Abalone poacher gets 3 years in state prison
SANTA CRUZ MAN CAUGHT DIVING AT NIGHT
By Ken McLaughlin
Mercury News

http://www.bayarea.com/mld/mercurynews/news/local/3515638.htm

A Santa Cruz man who once sat on the state's Commercial Abalone Advisory Committee and railed against abalone poachers on CNN and the Discovery Channel was sentenced Thursday to three years in state prison for poaching the tasty mollusk.
Joel Roberts, 39, was arrested in December 2000 after he was caught poaching 129 abalone off the Sonoma coast using scuba gear at night. He had pleaded no contest to a felony charge of conspiracy to violate fish and game laws.
His partner, John Funkey, 30, of Capitola, had been sentenced previously to three months in jail on the same charge after agreeing to cooperate in a case against a San Francisco businessman allegedly involved in the illegal abalone trade.
Sonoma County Superior Court Judge Elliot Lee Daum on Thursday spurned a request from Roberts' defense attorney, Bruce Kinnison, to allow Roberts to rehabilitate himself and serve only county jail time. Kinnison argued that Roberts had been ``a star'' before and one day could become a star again.
In his Santa Rosa courtroom, Daum noted that O.J. Simpson and baseball players Pete Rose and Darryl Strawberry had also been stars, then gave Roberts the maximum sentence allowed by law and fined him $25,800. His diving equipment will be turned over to the state, his fishing privileges revoked for life.
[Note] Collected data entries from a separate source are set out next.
Pathway: Cyanoamino acid metabolism - Lachancea thermotolerans
KEGG pathway lth00460
Organism: Lachancea thermotolerans (Eukaryotes > Fungi > Ascomycetes > Saccharomycetes)
Class: Metabolism > Metabolism of other amino acids

## Reactions
  alpha-Aminopropiononitrile => Alanine. alpha-Aminopropiononitrile + 2 H2O <=> Alanine + Ammonia (R03542, EC 3.5.5.1). Catalysed by nitrilase: KLTH0E00330g.
  gamma-Amino-gamma-cyanobutanoate => Glutamate. gamma-Amino-gamma-cyanobutanoate + 2 H2O <=> Glutamate + Ammonia (R01887, EC 3.5.5.1). Catalysed by nitrilase: KLTH0E00330g.
  L-Asparagine => L-Aspartate. L-Asparagine + H2O <=> L-Aspartate + Ammonia (R00485, EC 3.5.1.1). Catalysed by L-asparaginase: KLTH0H14960g.
  3-Cyano-L-alanine => gamma-Glutamyl-beta-cyanoalanine. 3-Cyano-L-alanine + L-Glutamate <=> gamma-Glutamyl-beta-cyanoalanine + H2O (R03970, EC 2.3.2.2). Catalysed by gamma-glutamyltranspeptidase / glutathione hydrolase: KLTH0H07062g.
  3-Aminopropiononitrile => gamma-Glutamyl-beta-aminopropiononitrile. 3-Aminopropiononitrile + L-Glutamate <=> gamma-Glutamyl-beta-aminopropiononitrile + H2O (R03971, EC 2.3.2.2). Catalysed by gamma-glutamyltranspeptidase / glutathione hydrolase: KLTH0H07062g.
  Glycine <=> L-Serine. 5,10-Methylenetetrahydrofolate + Glycine + H2O <=> Tetrahydrofolate + L-Serine (R00945, EC 2.1.2.1). Catalysed by glycine hydroxymethyltransferase: KLTH0G18502g, KLTH0H10252g.
## Compounds on the map
Nicotine; Naphthalene; 1,4-Naphthoquinone; Naphthalene-1,2-diol; 1,2-Dihydronaphthalene-1,2-diol; Chloroacetic acid; Trichloroethene; Aflatoxin B1; Chloral hydrate; Trichloroethanol; Benzo[a]pyrene; Bromobenzene; 1,2-Dibromoethane; TCE epoxide; Dichloroacetate; Trichloroacetate; Aflatoxin B1exo-8,9-epoxide-GSH; 2-Naphthol; 1-Naphthol; 1,1-Dichloroethylene; 1-Nitronaphthalene; 4-Bromophenol; 9-Hydroxybenzo[a]pyrene; 1,2-Naphthoquinone; 1,2-Dihydroxy-3,4-epoxy-1,2,3,4-tetrahydronaphthalene; 1,4-Dihydroxynaphthalene; (1R,2S)-Naphthalene 1,2-oxide; (1S,2R)-Naphthalene 1,2-oxide; 1-Nitrosonaphthalene; N-Hydroxy-1-aminonaphthalene; 1-Naphthylamine; (1R)-Hydroxy-(2R)-glutathionyl-1,2-dihydronaphthalene; (1S)-Hydroxy-(2S)-glutathionyl-1,2-dihydronaphthalene; (1R)-Glutathionyl-(2R)-hydroxy-1,2-dihydronaphthalene; (1R)-Hydroxy-(2R)-N-acetyl-L-cysteinyl-1,2-dihydronaphthalene; (1R)-N-Acetyl-L-cysteinyl-(2R)-hydroxy-1,2-dihydronaphthalene; (1S)-Hydroxy-(2S)-N-acetyl-L-cysteinyl-1,2-dihydronaphthalene; (1R,2R)-3-[(1,2-Dihydro-2-hydroxy-1-naphthalenyl)thio]-2-oxopropanoic acid; 1-Nitronaphthalene-5,6-oxide; 1-Nitro-5,6-dihydroxy-dihydronaphthalene; 1-Nitronaphthalene-7,8-oxide; 1-Nitro-7-hydroxy-8-glutathionyl-7,8-dihydronaphthalene; 1-Nitro-7-glutathionyl-8-hydroxy-7,8-dihydronaphthalene; 1-Nitro-5-hydroxy-6-glutathionyl-5,6-dihydronaphthalene; 1-Nitro-5-glutathionyl-6-hydroxy-5,6-dihydronaphthalene; Bromobenzene-3,4-oxide; Bromobenzene-2,3-oxide; 2-Bromophenol; Bromobenzene-2,3-dihydrodiol; 4-Bromocatechol; Bromobenzene-3,4-dihydrodiol; 4-Bromophenol-2,3-epoxide; 4-Bromo-3,5-cyclohexadiene-1,2-dione; 3,4-Dihydro-3-hydroxy-4-S-glutathionyl bromobenzene; 2,3-Dihydro-2-S-glutathionyl-3-hydroxy bromobenzene; Benzo[a]pyrene-9,10-oxide; Benzo[a]pyrene-7,8-oxide; Benzo[a]pyrene-4,5-oxide; Benzo[a]pyrene-7,8-dihydrodiol; Benzo[a]pyrene-7,8-dihydrodiol-9,10-oxide; 9-Hydroxybenzo[a]pyrene-4,5-oxide; 4,5-Dihydro-4-hydroxy-5-S-glutathionyl-benzo[a]pyrene; 7,8-Dihydro-7-hydroxy-8-S-glutathionyl-benzo[a]pyrene; 1,1-Dichloroethylene epoxide; 2,2-Dichloroacetaldehyde; Chloroacetyl chloride; 2,2-Dichloro-1,1-ethanediol; S-(2,2-Dichloro-1-hydroxy)ethyl glutathione; 2-S-Glutathionyl acetate; 2-(S-Glutathionyl)acetyl glutathione; S-(2-Chloroacetyl)glutathione; 2-(S-Glutathionyl)acetyl chloride; Chloral; Dichloroacetyl chloride; S-(1,2-Dichlorovinyl)glutathione; Trichloroethanol glucuronide; 2-Bromoacetaldehyde; S-(Formylmethyl)glutathione; Thiodiacetic acid; Thiodiacetic acid sulfoxide; Glutathione episulfonium ion; S-(2-Hydroxyethyl)glutathione; S-(2-Hydroxyethyl)-N-acetyl-L-cysteine; S-[2-(N7-Guanyl)ethyl]-N-acetyl-L-cysteine; 4-(N-Nitrosomethylamino)-1-(3-pyridyl)-1-butanone; Aflatoxin M1; 7,12-Dimethylbenz[a]anthracene; 1a,11b-Dihydro-4,9-dimethylbenz[a]anthra[3,4-b]oxirene; trans-3,4-Dihydro-3,4-dihydroxy-7,12-dimethylbenz[a]anthracene; (1aalpha,2beta,3alpha,11calpha)-1a,2,3,11c-Tetrahydro-6,11-dimethylbenzo[6,7]phenanthro[3,4-b]oxirene-2,3-diol; 7-Hydroxymethyl-12-methylbenz[a]anthracene; 7-Hydroxymethyl-12-methylbenz[a]anthracene sulfate; 4-[(Hydroxymethyl)nitrosoamino]-1-(3-pyridinyl)-1-butanone; 4-(Nitrosoamino)-1-(3-pyridinyl)-1-butanone; 4-Hydroxy-1-(3-pyridinyl)-1-butanone; 4-Hydroxy-4-(methylnitrosoamino)-1-(3-pyridinyl)-1-butanone; 4-Oxo-1-(3-pyridyl)-1-butanone; N-Nitrosomethanamine; 3-Succinoylpyridine; 4-(Methylnitrosamino)-1-(3-pyridyl)-1-butanol; 1-(Methylnitrosoamino)-4-(3-pyridinyl)-1,4-butanediol; 5-(3-Pyridyl)-2-hydroxytetrahydrofuran; gamma-Hydroxy-3-pyridinebutanoate; alpha-[3-[(Hydroxymethyl)nitrosoamino]propyl]-3-pyridinemethanol; alpha-[3-(Nitrosoamino)propyl]-3-pyridinemethanol; 1-(3-Pyridinyl)-1,4-butanediol; Aflatoxin Q1; Aflatoxin B1-exo-8,9-epoxide; Aflatoxin B1 diol; Aflatoxin B1 dialdehyde; 6-[2,3-Dihydroxy-1-(hydroxymethyl)propyl]-1,2-dihydro-7-hydroxy-9-methoxy-cyclopenta[c][1]benzopyran-3,4-dione; 1,2,3,4-Tetrahydro-alpha,7-dihydroxy-beta-(hydroxymethyl)-9-methoxy-3,4-dioxocyclopenta[c][1]benzopyran-6-propanal; alpha-(1,2-Dihydroxyethyl)-1,2,3,4-tetrahydro-7-hydroxy-9-methoxy-3,4-dioxocyclopenta[c][1]benzopyran-6-acetaldehyde; Aflatoxin-M1-8,9-epoxide; Aflatoxin B1-endo-8,9-epoxide; 4-(Methylnitrosamino)-1-(1-oxido-3-pyridinyl)-1-butanone; 4-(Methylnitrosamino)-1-(3-pyridyl-N-oxide)-1-butanol; 7,12-Dimethylbenz[a]anthracene 5,6-oxide; 4-(Methylnitrosamino)-1-(3-pyridyl)-1-butanol glucuronide; NNAL-N-glucuronide; trans-5,6-Dihydro-5,6-dihydroxy-7,12-dimethylbenz[a]anthracene
A KEGG organism pathway
Organism: Scytonema sp. HK-05 (Prokaryotes > Bacteria > Cyanobacteriota > Scytonema)

Reactions:
* cis-4-Hydroxy-D-proline => 1-Pyrroline-4-hydroxy-2-carboxylate. cis-4-Hydroxy-D-proline + Oxygen <=> 1-Pyrroline-4-hydroxy-2-carboxylate + Hydrogen peroxide (R04221, EC 1.4.3.3). Catalysed by D-amino-acid oxidase: aao (SAMD_20300).
* D-Ornithine => 5-Amino-2-oxopentanoic acid. D-Ornithine + H2O + Oxygen <=> 5-Amino-2-oxopentanoic acid + Ammonia + Hydrogen peroxide (R02457, EC 1.4.3.3). Catalysed by D-amino-acid oxidase: aao.
* D-Arginine => 5-Guanidino-2-oxopentanoate. D-Arginine + H2O + Oxygen <=> 5-Guanidino-2-oxopentanoate + Ammonia + Hydrogen peroxide (R02923, EC 1.4.3.3). Catalysed by D-amino-acid oxidase: aao.
* L-Alanine <=> D-Alanine (R00401, EC 5.1.1.1). Catalysed by alanine racemase: SAMD_30990.
* D-Alanine => D-Alanyl-D-alanine. ATP + 2 D-Alanine <=> ADP + Orthophosphate + D-Alanyl-D-alanine (R01150, EC 6.3.2.4). Catalysed by D-alanine-D-alanine ligase: ddl (SAMD_13690).
* D-Glutamine => D-Glutamate. D-Glutamine + H2O <=> D-Glutamate + Ammonia (R01579, EC 3.5.1.2). Catalysed by glutaminase: SAMD_22050, SAMD_38540; phosphoribosylformylglycinamidine synthase subunit PurQ / glutaminase: SAMD_49750.
* D-Glutamate => UDP-N-acetylmuramoyl-L-alanyl-D-glutamate. ATP + UDP-N-acetylmuramoyl-L-alanine + D-Glutamate <=> ADP + Orthophosphate + UDP-N-acetylmuramoyl-L-alanyl-D-glutamate (R02783, EC 6.3.2.9). Catalysed by UDP-N-acetylmuramoylalanine--D-glutamate ligase: SAMD_73810.
* D-Glutamate => N-Acetyl-D-glutamate. D-Glutamate + Acetyl-CoA <=> N-Acetyl-D-glutamate + CoA (R13096, EC 2.3.1.-). Catalysed by D-glutamate N-acetyltransferase: SAMD_04240.
* N-Acetyl-D-glutamate <=> N-Acetyl-L-glutamate (R13097, EC 5.1.1.25). Catalysed by L-Ala-D/L-Glu epimerase / N-acetyl-D-glutamate racemase: SAMD_04250.
* L-Glutamate <=> D-Glutamate (R00260, EC 5.1.1.3). Catalysed by glutamate racemase: SAMD_31620.
* D-Proline => 1-Pyrroline-2-carboxylate. D-Proline + Oxygen <=> 1-Pyrroline-2-carboxylate + Hydrogen peroxide (R02894, EC 1.4.3.3). Catalysed by D-amino-acid oxidase: aao.
* LL-2,6-Diaminoheptanedioate <=> meso-2,6-Diaminoheptanedioate (R02735, EC 5.1.1.7). Catalysed by diaminopimelate epimerase: SAMD_59190.
* meso-2,6-Diaminoheptanedioate => L-Lysine. meso-2,6-Diaminoheptanedioate <=> L-Lysine + CO2 (R00451, EC 4.1.1.20). Catalysed by diaminopimelate decarboxylase: SAMD_08150.

Name of this pathway: D-Amino acid metabolism - Scytonema sp. HK-05
KEGG pathway scyt00470
Class: Metabolism > Metabolism of other amino acids
Vradi08g08730 targets
Vigna radiata, PlantRegMap

Method: promoter scan with the factor's binding motif, no further support

Genes with the motif in their promoter (67):
Vradi02g01080, Vradi02g13470, Vradi0007s01060, Vradi06g10200, Vradi0267s00110, Vradi0043s00610, Vradi06g05590, Vradi05g11770, Vradi0167s00100, Vradi07g27970, Vradi08g03570, Vradi04g08270, Vradi07g02650, Vradi05g20140, Vradi07g25040, Vradi04g08940, Vradi0180s00020, Vradi09g01870, Vradi06g08490, Vradi05g20340, Vradi05g19960, Vradi03g08640, Vradi06g14030, Vradi05g04660, Vradi05g19940,
Vradi0308s00020, Vradi0154s00230, Vradi08g10510, Vradi08g19840, Vradi01g13200, Vradi07g10790, Vradi0373s00070, Vradi07g16070, Vradi07g03170, Vradi11g03400, Vradi09g00220, Vradi08g18690, Vradi0051s00540, Vradi03g01470, Vradi03g09390, Vradi05g07040, Vradi09g05600, Vradi03g06900, Vradi01g06340, Vradi0007s02340, Vradi04g03710, Vradi11g03700, Vradi08g15100, Vradi08g02840, Vradi0134s00210,
Vradi02g05510, Vradi05g01180, Vradi04g06390, Vradi05g06270, Vradi01g09960, Vradi0133s00380, Vradi10g08690, Vradi07g11630, Vradi07g02400, Vradi07g25630, Vradi09g09100, Vradi08g21550, Vradi01g00880, Vradi0304s00070, Vradi02g07520, Vradi03g03220, Vradi02g09080
MapMan bin: Multi-process regulation > phosphatidylinositol and inositol phosphate system > biosynthesis > inositol phosphate kinase activities > inositol trisphosphate kinase (ITPK4)
Species: Helianthus annuus
Database: MapMan bin assignment (PLAZA 5.0)
Identifier: 27.5.1.5.4
Parent terms: is a Multi-process regulation > phosphatidylinositol and inositol phosphate system > biosynthesis > inositol phosphate kinase activities

Genes assigned to this bin (1):
- HanXRQChr15g0495931
# Protein translocation > peroxisome > importomer translocation system > receptor polyubiquitination system > component Pex10

Organism: Ananas comosus
Source: MapMan bin assignment (PLAZA 5.0)

Genes assigned to this bin (1):
- LOC109706462 (peroxisome biogenesis factor 10)

Identifier: 23.4.1.4.2
Parent terms: is a Protein translocation > peroxisome > importomer translocation system > receptor polyubiquitination system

``We're pleased,'' said Deputy District Attorney Brooke Halsey Jr., who has been aggressively prosecuting abalone poaching cases for a dozen years. ``Sonoma County judges have been the best in the state on this issue.''
In 1997, Roberts, then a professional commercial diver, lost his livelihood when the state banned commercial harvesting because of rapidly diminishing supplies and an abalone disease called withering foot syndrome. Abalone now can be legally taken from the sea only by recreational divers, and only north of the Golden Gate. The favorite diving spots are the craggy coasts of Sonoma and Mendocino counties.